Every line from the first in the listing below to the line containing "5. Protein biosynthesis" is to be repeated exactly, and no line past it.

-*-

Reactions with no subsystem in an organism or community that the file does not name
Subsystem of 1496.3080.PATRIC.KEGGprot.bhi (csbl/cdifficile_diet_interactions), a genome-scale metabolic model of an organism or community that the file does not name. It holds 106 reactions and 177 genes.

1. 3'(2'),5'-BISPHOSPHATE-NUCLEOTIDASE-RXN, EC 3.1.3.7
   Adenosine 3-5-bisphosphate + H2O => Phosphate + AMP  (cytosol)
   Genes: txy:Thexy_1257 or kst:KSMBR1_2007 or pdf:CD630DERM_13110 or dal:Dalk_2742 or oho:Oweho_1258

2. [enzyme]-S-sulfanylcysteine:tRNA-uridine sulfurtransferase(ATP-hydrolysing), EC 2.8.1.4
   tRNA uridine + C15812 + ATP <=> tRNA containing s2U + C15811 + PPi + AMP  (cytosol)
   Genes: pdc:CDIF630_01434 or rxy:Rxyl_1354

3. 2-oxoglutarate synthase, EC 1.2.7.3
   Succinyl-CoA + CO2 + H+ + Reducedferredoxin <=> CoA + 2-Oxoglutarate + Oxidizedferredoxin  (cytosol)
   Genes: cdf:CD630_01150 or pdc:CDIF630_02670 or cdf:CD630_01160 or pdc:CDIF630_02669 or cdf:CD630_01170 or cdf:CD630_01180 or pfu:PF1771 or pdc:CDIF630_02431 or cdf:CD630_21970 or cdf:CD630_21980 or cdf:CD630_21991 or pdc:CDIF630_02672 or pdc:CDIF630_02671

4. N-Acetylmuramoyl-Ala amidohydrolase, EC 3.5.1.28
   N-Acetylmuramoyl-Ala + H2O <=> N-Acetyl-D-muramoate + L-Alanine  (cytosol)
   Genes: csq:CSCA_5254 or cpo:COPRO5265_1143 or cth:Cthe_0605 or roc:HF520_02550 or bacq:DOE78_23035 or ctyk:CTK_C04630 or phx:KGNDJEFE_00736 or aur:HMPREF9243_1865 or aqt:FN924_06715 or pdc:CDIF630_03047 or fpf:DCC35_18615 or eat:EAT1b_2208 or cno:NT01CX_2157 or hmo:HM1_2867 or cdrk:B9W14_18950 or cdf:CD630_27840 or meku:HUW50_01510 or carg:RSJ17_10895 or pdc:CDIF630_02416 or micg:GJV80_20440 or cbol:CGC65_22710 or pdc:CDIF630_03024 or cdc:CD196_0116 or cdf:CD630_35630 or dsy:DSY2648 or hhw:NCTC503_02168 or cdc:CD196_2625 or cdf:CD630_18980 or ctyk:CTK_C04620 or cbk:CLL_A3205 or cdf:CD630_07840

5. Protein biosynthesis
   0.5 L-Isoleucine + 0.5 L-Alanine + 0.25 L-Arginine + 0.5 L-Asparagine + 0.5 L-Aspartate + 0.05 L-Cysteine + 0.25 L-Glutamine + 0.5 L-Glutamate + 0.5 Glycine + 0.05 L-Histidine + 0.5 L-Leucine + 0.5 L-Lysine + 0.25 L-Methionine + 0.5 L-Phenylalanine + 0.25 L-Proline + 0.5 L-Serine + 0.5 L-Threonine + 0.05 L-Tryptophan + 0.25 L-Tyrosine + 0.5 L-Valine + H2O + 20 ATP => Protein biosynthesis + 20 ADP + 20 Phosphate  (cytosol)

6. Biomass Reaction
   0.4 Protein biosynthesis + 0.15 RNA transcription + 0.05 DNA replication + 0.05 Lipid + 0.2 Cell Wall polymer + 0.2 Cofactor Pool + 20 H2O + 20 ATP => Biomass + 20 ADP + 20 Phosphate  (cytosol)

7. CTP:tRNA cytidylyltransferase, EC 2.7.7.72
   CTP + tRNA with a 3' cytidine <=> tRNA with a 3' CC + PPi + H+  (cytosol)
   Genes: carg:RSJ17_11065 or taci:TDSAC_1224 or cdf:CD630_24660

8. ATP:tRNA adenylyltransferase, EC 2.7.7.72
   tRNA with a 3' CC + ATP <=> tRNA with a 3' CCA end + PPi + H+  (cytosol)
   Genes: carg:RSJ17_11065 or taci:TDSAC_1224 or cdf:CD630_24660

9. Pled, EC 2.7.7.65
   2 GTP <=> cdiGMP + 2 PPi + 2 H+  (cytosol)
   Genes: taf:THA_710 or mgm:Mmc1_2943 or ahs:AHALO_2094 or mev:Metev_1159 or dei:C4375_17490 or brn:D1F64_13535 or mpz:Marpi_0688 or nap:C3L23_00405 or mpli:E1742_00420 or afl:Aflv_1936 or rpg:MA5_02515 or cthd:CDO33_10005 or acp:A2cp1_2397 or tjr:TherJR_1765 or aell:AELL_1564 or orm:HTY61_05640 or clj:CLJU_c28290 or mzi:HWN40_06070 or mmaz:MmTuc01_3093 or wen:wHa_01880 or jal:BZG29_19220 or marn:LN42_03890 or pht:BLM14_10260 or pseg:D3H65_14115 or gpa:GPA_18190 or mpy:Mpsy_3013 or pcar:PC2016_2763 or amyt:AMYT_0573 or cpaf:C6V80_04745 or mfz:AOB57_012800 or nap:C3L23_05350 or mbu:Mbur_2108 or mbu:Mbur_1899 or ddf:DEFDS_0740 or pdc:CDIF630_00650 or aar:Acear_0873 or mls:MSLAZ_1145 or emt:CPZ25_011810 or kst:KSMBR1_1896 or gtl:EP073_00665 or sul:SYO3AOP1_1477 or ptn:PTRA_a3180

10. Phosphodiesterase (Misleading), EC 3.1.4.52
   H2O + cdiGMP <=> 5'-Phosphoguanylyl(3'->5')guanosine + H+  (cytosol)
   Genes: kna:B0W47_00965 or ksc:CD178_02739 or lbq:CKQ53_14005 or pzu:PHZ_c0552 or cko:CKO_00437 or vas:GT360_09370

11. O3-Acetyl-L-serine acetate-lyase (adding hydrogen sulfide), EC 2.5.1.47, 2.5.1.49
   H2S2O3 + O-Acetyl-L-serine + trdrd <=> Sulfite + Acetate + H+ + L-Cysteine + trdox  (cytosol)
   Genes: cdf:CD630_15940 or pfla:Pflav_073950 or cdf:CD630_18250 or cdf:CD630_16650

12. Citrate Oxaloacetate-Lyase (Forming Acetate From The Pro-S Carboxymethyl Group Of Citrate), EC 4.1.3.6
   Citrate <=> Acetate + Oxaloacetate  (cytosol)
   Genes: rhb:NY08_5174

13. Hydrogen Sulfide Nadp Oxidoreductase
   3 H2O + NADP + H2S <=> NADPH + 5 H+ + Sulfite  (cytosol)
   Genes: cdf:CD630_22310 or cdf:CD630_22330 or cdf:CD630_22320 or tsh:Tsac_1655

14. thiazole phosphate synthesis
   ATP + L-Tyrosine + L-Cysteine + 1-deoxy-D-xylulose5-phosphate => 4-Hydroxy-benzylalcohol + H2O + CO2 + PPi + AMP + L-Alanine + 2 H+ + 4-Methyl-5--2-phosphoethyl-thiazole  (cytosol)

15. 4-hydroxy-benzyl-alcohol dehydrogenase
   4-Hydroxy-benzylalcohol + NAD <=> p-Hydroxybenzaldehyde + NADH + H+  (cytosol)

16. NADH:(quinone-acceptor) oxidoreductase, EC 1.6.5.2
   Vitamin K + NADH + H+ <=> Reduced Vitamin K + NAD  (cytosol)
   Genes: bbp:BBPR_1114 or cdc:CD196_1330 or cdf:CD630_08100 or rpj:N234_36945 or dwd:DSCW_49790 or dat:HRM2_16600 or dto:TOL2_C35980 or mhi:Mhar_2273

17. Monocarboxylic acid amide amidohydrolase, EC 3.5.1.4
   Monocarboxylic acid amide + H2O <=> Carboxylic acid + NH3  (cytosol)
   Genes: fbt:D770_25305 or vei:Veis_0353 or lagg:B0E33_10030

18. Sterol Nadph Oxygen Oxidoreductase 14 Methyl Cleaving
   2 Obtusifoliol + 2 NADPH + 3 O2 => 2 delta8,14 -Sterol + 2 H2O + 2 NADP + 2 Formate + 4 H+  (cytosol)
   Genes: mmob:F6R98_20975

19. Lanosterol Nadph Oxygen Oxidoreductase 14 Methyl Cleaving
   2 Lanosterol + 2 NADPH + 3 O2 => 2 4,4-Dimethyl-5alpha-cholesta-8,14,24-trien-3beta-ol + 2 H2O + 2 NADP + 2 Formate + 4 H+  (cytosol)
   Genes: mmob:F6R98_20975

20. Methanol Hydrogen Peroxide Oxidoreductase, EC 1.11.1.21, 1.11.1.6, 1.11.1.7
   Methanol + H2O2 => Formaldehyde + 2 H2O  (cytosol)
   Genes: rsa:RSal33209_0845

21. Fructokinase, EC 2.7.1.1, 2.7.1.4
   ATP + D-Fructose <=> ADP + H+ + D-fructose-6-phosphate  (cytosol)
   Genes: cdf:CD630_18060

22. Dihydrolipoamide Dehydrogenase, EC 1.8.1.4
   Dihydrolipoamide + NAD <=> NADH + H+ + Lipoamide  (cytosol)
   Genes: cdf:CD630_07230 or cdf:CD630_00390

23. 3-Methyl-2-Oxobutanoate:Lipoamide Oxidoreductase(Decarboxylating And Acceptor-2-Methylpropanoylating), EC 1.2.4.4
   Lipoamide + H+ + 3-Methyl-2-oxobutanoate => S-(2-Methylpropionyl)-dihydrolipoamide + CO2  (cytosol)
   Genes: vbs:EGM51_15505

24. 2-oxoisovalerate dehydrogenase, putative / 3-methyl-2-oxobutanoate dehydrogenase, putative / branched-chain alpha-keto acid dehydrogenase E1 alpha subunit, putative, EC 1.2.4.4
   2-Oxo-3-methylvalerate + H+ + Lipoamide <=> S-(2-Methylbutanoyl)-dihydrolipoamide + CO2  (cytosol)
   Genes: vbs:EGM51_15505

25. PYRUVATEDECARB-RXN, EC 1.2.4.1
   Pyruvate + H+ + Lipoamide => S-Acetyldihydrolipoamide + CO2  (cytosol)
   Genes: lgo:JCM16774_1759 or lhf:JCM16775_0837

26. precorrin-6Y C5,15-methyltransferase (decarboxylating), EC 2.1.1.132
   Cobalt-precorrin 6B + 2 S-Adenosyl-L-methionine <=> Cobalt-precorrin 8 + CO2 + 2 S-Adenosyl-homocysteine + H+  (cytosol)
   Genes: cdf:CD630_34270 or cdf:CD630_34280 or mfs:MFS40622_0928

27. 6-Phospho-Beta-D-Glucosyl-(1->4)-D-Glucose 6-Phosphoglucohydrolase, EC 3.2.1.86
   cellobiose 6-phoshate + H2O <=> beta-D-Glucose + beta-D-Glucose 6-phosphate  (cytosol)
   Genes: cdf:CD630_31240 or cdf:CD630_31150 or cdf:CD630_28820 or cdf:CD630_08180 or cdc:CD196_2927 or pdc:CDIF630_03362 or cdf:CD630_30960 or cdf:CD630_30950 or cdf:CD630_03890

28. ATP:adenylylsulfate 3'-phosphotransferase, EC 2.7.1.25
   ATP + Adenylylselenate <=> 3'-Phosphoadenylylselenate + ADP + H+  (cytosol)
   Genes: siw:GH266_22410 or dvn:HQ394_03370 or age:AA314_06455 or azz:DEW08_13305 or cace:CACET_c13400

29. tRNA-guanine:queuine tRNA-ribosyltransferase, EC 2.4.2.29
   Base Q + tRNA guanine <=> tRNA queuine + Guanine  (cytosol)
   Genes: cdf:CD630_28020 or psf:PSE_3210

30. Se-Adenosylselenohomocysteine hydrolase, EC 3.3.1.1
   Se-Adenosylselenohomocysteine + H2O <=> Selenohomocysteine + Adenosine  (cytosol)
   Genes: prg:RB151_009590

31. UDP-N-acetyl-D-glucosamine:protein-O-beta-N-acetyl-D-glucosaminyl transferase, EC 2.4.1.255
   [Protein]-L-serine + UDP-N-acetylglucosamine <=> [Protein]-3-O-(N-acetyl-D-glucosaminyl)-L-serine + UDP  (cytosol)
   Genes: aba:Acid345_4728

-*-

--- YOUR RESPONSE ---
Reactions with no subsystem in an organism or community that the file does not name
Subsystem of 1496.3080.PATRIC.KEGGprot.bhi (csbl/cdifficile_diet_interactions), a genome-scale metabolic model of an organism or community that the file does not name. It holds 106 reactions and 177 genes.

1. 3'(2'),5'-BISPHOSPHATE-NUCLEOTIDASE-RXN, EC 3.1.3.7
   Adenosine 3-5-bisphosphate + H2O => Phosphate + AMP  (cytosol)
   Genes: txy:Thexy_1257 or kst:KSMBR1_2007 or pdf:CD630DERM_13110 or dal:Dalk_2742 or oho:Oweho_1258

2. [enzyme]-S-sulfanylcysteine:tRNA-uridine sulfurtransferase(ATP-hydrolysing), EC 2.8.1.4
   tRNA uridine + C15812 + ATP <=> tRNA containing s2U + C15811 + PPi + AMP  (cytosol)
   Genes: pdc:CDIF630_01434 or rxy:Rxyl_1354

3. 2-oxoglutarate synthase, EC 1.2.7.3
   Succinyl-CoA + CO2 + H+ + Reducedferredoxin <=> CoA + 2-Oxoglutarate + Oxidizedferredoxin  (cytosol)
   Genes: cdf:CD630_01150 or pdc:CDIF630_02670 or cdf:CD630_01160 or pdc:CDIF630_02669 or cdf:CD630_01170 or cdf:CD630_01180 or pfu:PF1771 or pdc:CDIF630_02431 or cdf:CD630_21970 or cdf:CD630_21980 or cdf:CD630_21991 or pdc:CDIF630_02672 or pdc:CDIF630_02671

4. N-Acetylmuramoyl-Ala amidohydrolase, EC 3.5.1.28
   N-Acetylmuramoyl-Ala + H2O <=> N-Acetyl-D-muramoate + L-Alanine  (cytosol)
   Genes: csq:CSCA_5254 or cpo:COPRO5265_1143 or cth:Cthe_0605 or roc:HF520_02550 or bacq:DOE78_23035 or ctyk:CTK_C04630 or phx:KGNDJEFE_00736 or aur:HMPREF9243_1865 or aqt:FN924_06715 or pdc:CDIF630_03047 or fpf:DCC35_18615 or eat:EAT1b_2208 or cno:NT01CX_2157 or hmo:HM1_2867 or cdrk:B9W14_18950 or cdf:CD630_27840 or meku:HUW50_01510 or carg:RSJ17_10895 or pdc:CDIF630_02416 or micg:GJV80_20440 or cbol:CGC65_22710 or pdc:CDIF630_03024 or cdc:CD196_0116 or cdf:CD630_35630 or dsy:DSY2648 or hhw:NCTC503_02168 or cdc:CD196_2625 or cdf:CD630_18980 or ctyk:CTK_C04620 or cbk:CLL_A3205 or cdf:CD630_07840

5. Protein biosynthesis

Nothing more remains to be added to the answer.